こうしたところは滑とよく似ているが、欄房のそれは次元が違う。
滑ですらも負けを(何に対しての勝ち負けかはよく分からないが)認めるほどの人物。
それこそが伊刈乃欄房。
始めに誰が言い出したのか、この保健室を一部の教師・生徒らは揃ってこう呼ぶ。
(ランボウ イカリノ ホケンシツ)
2年D組とは違った理由での畏怖の対象。
そしてやがて、
永遠に続くかと思われた欄房の一人語りもついに終わりの時を迎え、いつものように彼はすすり泣きながら保健室の床へと崩れていった。
「助けてください大佐……俺は……どうすれば……教えてください……」
泣きじゃくりつつ、そうつぶやいて。
(……大佐って……誰? ねえ、誰!?)という、彼の独白を聞く羽目になった人間が必ず背負わされる疑問に、ゴリゴリと削られていく蓮春たちの正気度など構う素振りも無く。

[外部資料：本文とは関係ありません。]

2702.329 (emmamglass/bacterialvaginosis_interactions): Glycerolipid metabolism
Organism: Gardnerella vaginalis
6 reactions and 7 genes.
The model file names no subsystems; reactions are grouped by the subsystem or pathway that their identifiers have in BiGG, VMH, KEGG or MetaCyc.

1. Sn-Glycerol-3-Phosphate Phosphohydrolase, EC 3.1.3.21
   Glycerol-3-phosphate + H2O -> Glycerol + Phosphate  (cytosol)
   Genes: gvh:HMPREF9231_0959 or goq:ACH46_11765

2. Phosphatidylglycerol:Membrane-Derived-Oligosaccharide-D-Glucose Glycerophosphotransferase, EC 2.7.8.20
   Phosphatidylglycerol + Diglucosyl-diacylglycerol <-> Glycerophosphoglycoglycerolipid + 1,2-Diacyl-sn-glycerol  (cytosol)
   Genes: ctet:BN906_02139

3. Diacylglycerol Acylhydrolase, EC 3.1.1.3, 3.1.1.79
   H2O + 1,2-Diacyl-sn-glycerol <-> Glyceride + Carboxylic acid + H+  (cytosol)
   Genes: pbw:D172_005850

4. ATP:1,2-diacylglycerol 3-phosphotransferase, EC 2.7.1.107
   ATP + 1,2-Diacyl-sn-glycerol <-> ADP + H+ + 1,2-diacyl-sn-glycerol 3-phosphate  (cytosol)
   Genes: apr:Apre_0330 or bdn:BBDE_0462

5. UDPglucose:1,2-diacylglycerol 3-D-glucosyltransferase, EC 2.4.1.157, 2.4.1.336
   UDP-glucose + 1,2-Diacyl-sn-glycerol <-> Glcbeta1->3acyl2Gro + UDP  (cytosol)
   Genes: gvg:HMPREF0421_20434

6. Triacylglycerol acylhydrolase, EC 3.1.1.3
   Triglyceride + H2O <-> 1,2-Diacyl-sn-glycerol + Fatty acid + H+  (cytosol)
   Genes: pbw:D172_005850
Glycerophospholipid metabolism in Limosilactobacillus reuteri
Subsystem of Lreu_draft_3_refined_3 (Lactobacillus_reuteri_MM41A_GEM), a genome-scale metabolic model of Limosilactobacillus reuteri. It holds 15 reactions and 11 genes.
The model file names no subsystems; reactions are grouped by the subsystem or pathway that their identifiers have in BiGG, VMH, KEGG or MetaCyc.

reaction | equation | compartment | EC | gene rule | PMID
Acyl-(acyl carrier protein):phosphate acyltransferase (C12:0) | Dodecanoyl-ACP (n-C12:0ACP) + H+ + Phosphate -> Acyl carrier protein + Dodecanoly-phosphate (n-C12:0) | cytosol | - | b1094_missing and MBLCLPDI_01293 | -
Acyl-(acyl carrier protein):phosphate acyltransferase (C14:0) | H+ + Myristoyl-ACP (n-C14:0ACP) + Phosphate -> Acyl carrier protein + Tetradecanoyl-phosphate (n-C14:0) | cytosol | - | b1094_missing and MBLCLPDI_01293 | -
Acyl-(acyl carrier protein):phosphate acyltransferase (C14:1) | H+ + Phosphate + Cis-tetradec-7-enoyl-[acyl-carrier protein] (n-C14:1) -> Acyl carrier protein + Tetradecanoyl-phosphate (n-C14:1) | cytosol | - | b1094_missing and MBLCLPDI_01293 | -
Acyl-(acyl carrier protein):phosphate acyltransferase (C16:0) | H+ + Palmitoyl-ACP (n-C16:0ACP) + Phosphate -> Acyl carrier protein + Hexadecanoyl-phosphate (n-C16:0) | cytosol | - | b1094_missing and MBLCLPDI_01293 | -
Acyl-(acyl carrier protein):phosphate acyltransferase (C18:0) | H+ + Octadecanoyl-ACP (n-C18:0ACP) + Phosphate -> Acyl carrier protein + Octadecanoyl-phosphate (n-C18:0) | cytosol | - | b1094_missing and MBLCLPDI_01293 | -
Acyl-(acyl carrier protein):phosphate acyltransferase (C18:1) | H+ + Cis Octadec 2 enoyl acyl carrier protein + Phosphate -> Acyl carrier protein + Octadecanoyl-phosphate (n-C18:1) | cytosol | - | b1094_missing and MBLCLPDI_01293 | -
Aldose reductase (acetol) | Acetol cytosol + H+ + NADH -> (R)-Propane-1,2-diol + NAD+ | cytosol | - | MBLCLPDI_02000 | -
Cyclopropane fatty acid synthase (Phosphatidylethanolamine, n-C18:0) | 2 S-Adenosyl-L-methionine + Phosphatidylethanolamine (dioctadec-11-enoyl, n-C18:1) -> 2 S-Adenosyl-L-homocysteine + Cyclopropane phosphatidylethanolamine (dioctadec-11,12-cyclo-anoyl, n-C18:0 cyclo) + 2 H+ | cytosol | 2.1.1.79 | MBLCLPDI_00135 | -
Cyclopropane fatty acid synthase (Phosphatidylglycerol, n-C18:0) | 2 S-Adenosyl-L-methionine + Phosphatidylglycerol (dioctadec-11-enoyl, n-C18:1) -> 2 S-Adenosyl-L-homocysteine + Cyclopropane phosphatidylglycerol (dioctadec-11,12-cyclo-anoyl, n-C18:0 cyclo) + 2 H+ | cytosol | 2.1.1.79 | MBLCLPDI_00135 | -
CDP-diacylglycerol synthetase (n-C14:1) | CTP + H+ + 1,2-ditetradec-7-enoyl-sn-glycerol 3-phosphate -> CDP-1,2-ditetradec-7-enoylglycerol + Diphosphate | cytosol | 2.7.7.41 | MBLCLPDI_00776 | -
CDP-diacylglycerol synthetase (n-C16:1) | CTP + H+ + 1,2-dihexadec-9-enoyl-sn-glycerol 3-phosphate -> CDP-1,2-dihexadec-9-enoylglycerol + Diphosphate | cytosol | 2.7.7.41 | MBLCLPDI_00776 | -
CDP-diacylglycerol synthetase (n-C18:1) | CTP + H+ + 1,2-dioctadec-11-enoyl-sn-glycerol 3-phosphate -> CDP-1,2-dioctadec-11-enoylglycerol + Diphosphate | cytosol | 2.7.7.41 | MBLCLPDI_00776 | -
Glycerol 3 phosphate dehydrogenase  NAD | Dihydroxyacetone phosphate + H+ + NADH <-> Glycerol 3-phosphate + NAD+ | cytosol | 1.1.1.8, 1.1.1.94 | MBLCLPDI_00402 | -
Glycerophosphodiester phosphodiesterase (Glycerophosphoethanolamine) | Sn-Glycero-3-phosphoethanolamine + H2O -> Ethanolamine + Glycerol 3-phosphate + H+ | cytosol | 3.1.4.2, 3.1.4.46 | (MBLCLPDI_00070 or LLMG_RS00415_missing) or (lp_2344_missing or lp_1328_missing or MBLCLPDI_00070 or lp_1578_missing) | -
Glycerophosphodiester phosphodiesterase (Glycerophosphoinositol) | Sn-Glycero-3-phospho-1-inositol + H2O -> Glycerol 3-phosphate + H+ + Myo-Inositol | cytosol | 3.1.4.44 | (MBLCLPDI_00070 or LLMG_RS00415_missing) or (lp_2344_missing or lp_1328_missing or MBLCLPDI_00070 or lp_1578_missing) | -

Genes: b1094_missing, MBLCLPDI_01293, MBLCLPDI_02000, MBLCLPDI_00135, MBLCLPDI_00776, MBLCLPDI_00402, MBLCLPDI_00070, LLMG_RS00415_missing, lp_2344_missing, lp_1328_missing, lp_1578_missing
Lactobacillus plantarum subsp. plantarum strain CGMCC 1.557 (Tjmoutinho/Lactobacillus): Glutathione metabolism
Organism: Lactiplantibacillus plantarum subsp. plantarum
5 reactions and 5 genes.
The model file names no subsystems; reactions are grouped by the subsystem or pathway that their identifiers have in BiGG, VMH, KEGG or MetaCyc.

1. L-cysteinylglycine dipeptidase, EC 3.4.11.1, 3.4.11.2, 3.4.11.23
   H2O + Cys-Gly ⇌ Glycine + L-Cysteine  (cytosol)
   Genes: 337330_._9_._peg_._2848 or 337330_._9_._peg_._831

2. gamma-L-Glutamyl-L-cysteine:glycine ligase (ADP-forming), EC 6.3.2.3
   ATP + Glycine + gamma-Glutamylcysteine → ADP + Phosphate + GSH + H+  (cytosol)
   Genes: 337330_._9_._peg_._1536

3. Glutathione:hydrogen-peroxide oxidoreductase, EC 1.11.1.9
   H2O2 + 2 GSH → 2 H2O + Oxidized glutathione  (cytosol)
   Genes: 337330_._9_._peg_._2815 or 337330_._9_._peg_._2815

4. Thiosulfate:thiol sulfurtransferase, EC 2.8.1.3
   2 GSH + H2S2O3 ⇌ H+ + Sulfite + Oxidized glutathione + H2S  (cytosol)
   Genes: 337330_._9_._peg_._1405

5. L-Glutamate:L-cysteine gamma-ligase (ADP-forming), EC 6.3.2.2
   ATP + L-Glutamate + L-Cysteine → ADP + Phosphate + H+ + gamma-Glutamylcysteine  (cytosol)
   Genes: 337330_._9_._peg_._1536

Genes: 337330_._9_._peg_._1536, 337330_._9_._peg_._2848, 337330_._9_._peg_._831, 337330_._9_._peg_._2815, 337330_._9_._peg_._1405
One subsystem of Generated by homology with MetaCyc database (JunGeng/Microbiota-D3), a genome-scale metabolic model of Thomasclavelia ramosa DSM 1402: 5 reactions and 4 genes.

1. citrate synthase, EC 2.3.3.16, 2.3.3.1
   acetyl-CoA + oxaloacetate + H2O → citrate + CoA + H+  (system)
   Genes: I6I62_RS05095 [WP_003537715.1]

2. citrate hydro-lyase;citrate dehydratase;citrate hydro-lyase (cis-aconitate-forming);aconitase;aconitate hydratase;Cytoplasmic aconitate hydratase
   citrate ⇌ cis-aconitate + H2O  (system)
   Genes: I6I62_RS11545 [WP_003539214.1]

3. D-threo-isocitrate hydro-lyase (cis-aconitate-forming);aconitate hydratase;aconitase
   cis-aconitate + H2O ⇌ D-threo-isocitrate  (system)
   Genes: I6I62_RS11545 [WP_003539214.1]

4. 2,3-bisphosphoglycerate-independent phosphoglycerate mutase;2,3-bisphosphoglycerate-dependent phosphoglycerate mutase;cofactor-independent phosphoglycerate mutase, EC 5.4.2.12
   2-phospho-D-glycerate ⇌ 3-phospho-D-glycerate  (system)
   Genes: gpmI [WP_003534668.1]

5. enolase;phosphoglycerate enolase;phosphopyruvate hydratase, EC 4.2.1.11
   2-phospho-D-glycerate ⇌ phosphoenolpyruvate + H2O  (system)
   Genes: eno [WP_003537581.1] or eno [WP_003538158.1]

Subsystem: ethylene biosynthesis V (engineered)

注釈・「ランボー」はアメリカの小説家デビッド・マレル作の「一人だけの戦場」を原作として製作されたアクション映画。
主人公のシルヴェスター・スタローン演じるジョン・ランボーはベトナム帰還兵という設定で、戦場での体験と帰国後の反戦ムードに駆られた社会によって心に深い傷を負っています。

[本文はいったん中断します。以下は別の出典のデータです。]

One subsystem of Path2Models BMID000000141225, a genome-scale metabolic model of Streptococcus pyogenes serotype M3 (strain SSI-1): 30 reactions and 47 genes.
The model assigns no subsystems; reactions are grouped by the KEGG pathway of their KEGG reaction. Arrows are two-way because the pipeline did not curate directions.

- alpha-D-mannose 1-phosphate(2-) <-> D-mannopyranose 6-phosphate(2-) in the intracellular. D-mannose 6-phosphate 1,6-phosphomutase (EC 5.4.2.8), encoded by SPs0704 or MetaCyc_GHDO_760_MONOMER.
- 2 H(+) + D-mannopyranose 6-phosphate(2-) + Protein histidine <-> D-mannopyranose + Protein N(pi)-phospho-L-histidine in the intracellular. Protein-N(pai)-phosphohistidine:sugar N(pai)-phosphotransferase (EC 2.7.1.69), encoded by SPs0354 or SPs0355 or SPs0356 or SPs0942 or SPs0943 or SPs0944 or SPs0945.
- 2 H(+) + alpha-D-glucose 6-phosphate(2-) + Protein histidine <-> D-glucopyranose + Protein N(pi)-phospho-L-histidine in the intracellular. Protein-N(pai)-phosphohistidine:sugar N(pai)-phosphotransferase (EC 2.7.1.69), encoded by SPs1708.
- 2 H(+) + N-acetyl-beta-muramate 6-phosphate + Protein histidine <-> N-acetylmuramate + Protein N(pi)-phospho-L-histidine in the intracellular. Protein-N(pai)-phosphohistidine:sugar N(pai)-phosphotransferase (EC 2.7.1.69), encoded by SPs1708.
- H(+) + D-mannopyranose 6-phosphate(2-) + ADP <-> D-mannopyranose + ATP in the intracellular. ATP:D-mannose 6-phosphotransferase (EC 2.7.1.1, 2.7.1.7), encoded by SPs0354 or SPs0355 or SPs0356 or SPs0942 or SPs0943 or SPs0944 or SPs0945.
- beta-D-fructofuranose 6-phosphate(2-) <-> D-mannopyranose 6-phosphate(2-) in the intracellular. D-mannose-6-phosphate aldose-ketose-isomerase (EC 5.3.1.8), encoded by SPs0301 or MetaCyc_GHDO_345_MONOMER.
- H2O + N-acetyl-D-glucosamine 6-phosphate <-> acetate + 2-ammonio-2-deoxy-D-glucopyranose 6-phosphate(1-) in the intracellular. N-Acetyl-D-glucosamine-6-phosphate amidohydrolase (EC 3.5.1.25), encoded by SPs0392 or MetaCyc_GHDO_436_MONOMER.
- L-glutamine zwitterion + beta-D-fructofuranose 6-phosphate(2-) <-> 2-ammonio-2-deoxy-D-glucopyranose 6-phosphate(1-) + L-glutamate in the intracellular. L-glutamine:D-fructose-6-phosphate isomerase (deaminating) (EC 2.6.1.16), encoded by SPs1109 or SPs0798 or MetaCyc_GHDO_1165_MONOMER.
- H2O + 2-ammonio-2-deoxy-D-glucopyranose 6-phosphate(1-) <-> NH4(+) + beta-D-fructofuranose 6-phosphate(2-) in the intracellular. D-glucosamine-6-phosphate aminohydrolase (ketol isomerizing) (EC 3.5.99.6), encoded by SPs0798 or SPs1109 or MetaCyc_GHDO_854_MONOMER.
- beta-D-fructofuranose 6-phosphate(2-) <-> alpha-D-glucose 6-phosphate(2-) in the intracellular. alpha-D-Glucose 6-phosphate ketol-isomerase (EC 5.3.1.9), encoded by SPs0162 or MetaCyc_GHDO_199_MONOMER.
- alpha-D-glucose 6-phosphate(2-) <-> alpha-D-glucose 1-phosphate(2-) in the intracellular. alpha-D-Glucose 1-phosphate 1,6-phosphomutase (EC 5.4.2.10, 5.4.2.2, 5.4.2.5, 5.4.2.6, 5.4.2.8), encoded by SPs1064 or MetaCyc_GHDO_1120_MONOMER.
- H(+) + diphosphate(3-) + UDP-D-glucose(2-) <-> H(+) + UTP (3-) + alpha-D-glucose 1-phosphate(2-) in the intracellular. UTP:alpha-D-glucose-1-phosphate uridylyltransferase (EC 2.7.7.9), encoded by SPs0166 or SPs1849 or MetaCyc_GHDO_203_MONOMER or MetaCyc_GHDO_1916_MONOMER.
- alpha-D-galactose 1-phosphate(2-) + UDP-D-glucose(2-) <-> alpha-D-glucose 1-phosphate(2-) + UDP-alpha-D-galactose in the intracellular. UDP-glucose:alpha-D-galactose-1-phosphate uridylyltransferase (EC 2.7.7.12), no gene assigned.
- H(+) + diphosphate(3-) + UDP-alpha-D-galactose <-> H(+) + UTP (3-) + alpha-D-galactose 1-phosphate(2-) in the intracellular. UTP:alpha-D-galactose-1-phosphate uridylyltransferase (EC 2.7.7.10), encoded by MetaCyc_GHDO_203_MONOMER or MetaCyc_GHDO_1916_MONOMER.
- H(+) + diphosphate(3-) + UDP-N-acetyl-alpha-D-glucosamine(2-) <-> H(+) + UTP (3-) + N-acetyl-alpha-D-glucosamine 1-phosphate(2-) in the intracellular. UTP:N-acetyl-alpha-D-glucosamine-1-phosphate uridylyltransferase (EC 2.7.7.23), encoded by SPs1545 or MetaCyc_GHDO_1605_MONOMER.
- H(+) + CoA + N-acetyl-alpha-D-glucosamine 1-phosphate(2-) <-> acetyl-CoA(4-) + alpha-D-glucosamine 1-phosphate(1-) in the intracellular. Acetyl-CoA:D-glucosamine-1-phosphate N-acetyltransferase (EC 2.3.1.157), encoded by SPs1545 or MetaCyc_GHDO_1605_MONOMER.
- H(+) + CoA + N-acetyl-D-glucosamine 6-phosphate <-> acetyl-CoA(4-) + 2-ammonio-2-deoxy-D-glucopyranose 6-phosphate(1-) in the intracellular. acetyl-CoA:D-glucosamine-6-phosphate N-acetyltransferase (EC 2.3.1.4), encoded by SPs0392.
- alpha-D-glucosamine 1-phosphate(1-) <-> 2-ammonio-2-deoxy-D-glucopyranose 6-phosphate(1-) in the intracellular. D-Glucosamine 1-phosphate 1,6-phosphomutase (EC 5.4.2.10, 5.4.2.2), encoded by SPs1182 or MetaCyc_GHDO_1238_MONOMER.
- UDP-D-glucose(2-) <-> UDP-alpha-D-galactose in the intracellular. UDP-glucose 4-epimerase (EC 5.1.3.2), encoded by MetaCyc_GHDO_1260_MONOMER.
- H(+) + alpha-D-glucose 6-phosphate(2-) + ADP <-> ATP + alpha-D-glucose in the intracellular. ATP:alpha-D-glucose 6-phosphotransferase (EC 2.7.1.1, 2.7.1.2), encoded by SPs0682.
- an oligophosphate + alpha-D-glucose <-> an oligophosphate + alpha-D-glucose 6-phosphate(2-) in the intracellular. Polyphosphate:D-glucose 6-phosphotransferase (EC 2.7.1.63), encoded by SPs0682.
- H(+) + ADP + beta-D-fructofuranose 6-phosphate(2-) <-> beta-D-fructofuranose + ATP in the intracellular. ATP:D-fructose 6-phosphotransferase (EC 2.7.1.1, 2.7.1.4), encoded by SPs0300.
- UDP-N-acetyl-alpha-D-glucosamine(2-) + phosphoenolpyruvate <-> UDP-N-acetyl-3-O-(1-carboxylatovinyl)-alpha-D-glucosamine + phosphate in the intracellular. Phosphoenolpyruvate:UDP-N-acetyl-D-glucosamine 1-carboxyvinyl-transferase (EC 2.5.1.7), encoded by SPs0827 or SPs1352 or MetaCyc_GHDO_883_MONOMER or MetaCyc_GHDO_1411_MONOMER.
- H(+) + NADH(2-) + UDP-N-acetyl-3-O-(1-carboxylatovinyl)-alpha-D-glucosamine <-> UDP-N-acetyl-alpha-D-muramate + NAD(+) in the intracellular. UDP-N-acetylmuramate:NADP+ oxidoreductase (EC 1.1.1.158), encoded by SPs0963.
- H2O + UDP-D-glucose(2-) + 2 NAD(+) <-> 3 H(+) + 2 NADH(2-) + UDP-alpha-D-glucuronate(3-) in the intracellular. UDP-glucose:NAD+ 6-oxidoreductase (EC 1.1.1.22), encoded by SPs1468 or SPs1848 or MetaCyc_GHDO_1528_MONOMER or MetaCyc_GHDO_1915_MONOMER.
- H(+) + UDP-N-acetyl-3-O-(1-carboxylatovinyl)-alpha-D-glucosamine + NADPH <-> NADP(+) + UDP-N-acetyl-alpha-D-muramate in the intracellular. UDP-N-acetylmuramate:NADP+ oxidoreductase (EC 1.1.1.158), encoded by SPs0963 or MetaCyc_GHDO_1019_MONOMER.
- N-acetyl-D-glucosamine 6-phosphate <-> N-acetyl-D-mannosamine-6-phosphate in the intracellular. N-Acetyl-D-glucosamine 6-phosphate 2-epimerase (EC 5.1.3.9), encoded by SPs0184 or MetaCyc_GHDO_221_MONOMER.
- H(+) + N-acetyl-D-mannosamine-6-phosphate + ADP <-> ATP + N-acetyl-alpha-D-mannosamine in the intracellular. ATP:N-acyl-D-mannosamine 6-phosphotransferase (EC 2.7.1.59, 2.7.1.60), encoded by MetaCyc_GHDO_228_MONOMER.
- pyruvate + N-acetyl-alpha-D-mannosamine <-> N-acetylneuraminate in the intracellular. D-Mannitol:NAD+ 2-oxidoreductase (EC 4.1.3.3), encoded by SPs0190.
- H(+) + GTP + alpha-D-mannose 1-phosphate(2-) <-> diphosphate(3-) + GDP-alpha-D-mannose in the intracellular. GTP:alpha-D-mannose-1-phosphate guanylyltransferase (EC 2.7.7.13), encoded by MetaCyc_GHDO_1605_MONOMER.

Subsystem: Amino sugar and nucleotide sugar metabolism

映画終盤、保安官事務所に立て籠もるも、外を警察や州軍に取り囲まれ、説得のため派遣されてきた元上官であるサミュエル・トラウトマン大佐に警察への投降を促された際、「もうこの戦争は終わったんだ! おしまいだ!!」と言われ、激昂してからの長回しのランボー独白シーンは映画ファンの間でも有名。
余談ながら、「イタリアの種馬」とはランボーを演じたスタローンが同じく出演した「ロッキー」における主役、ロッキー・バルボアのニックネーム。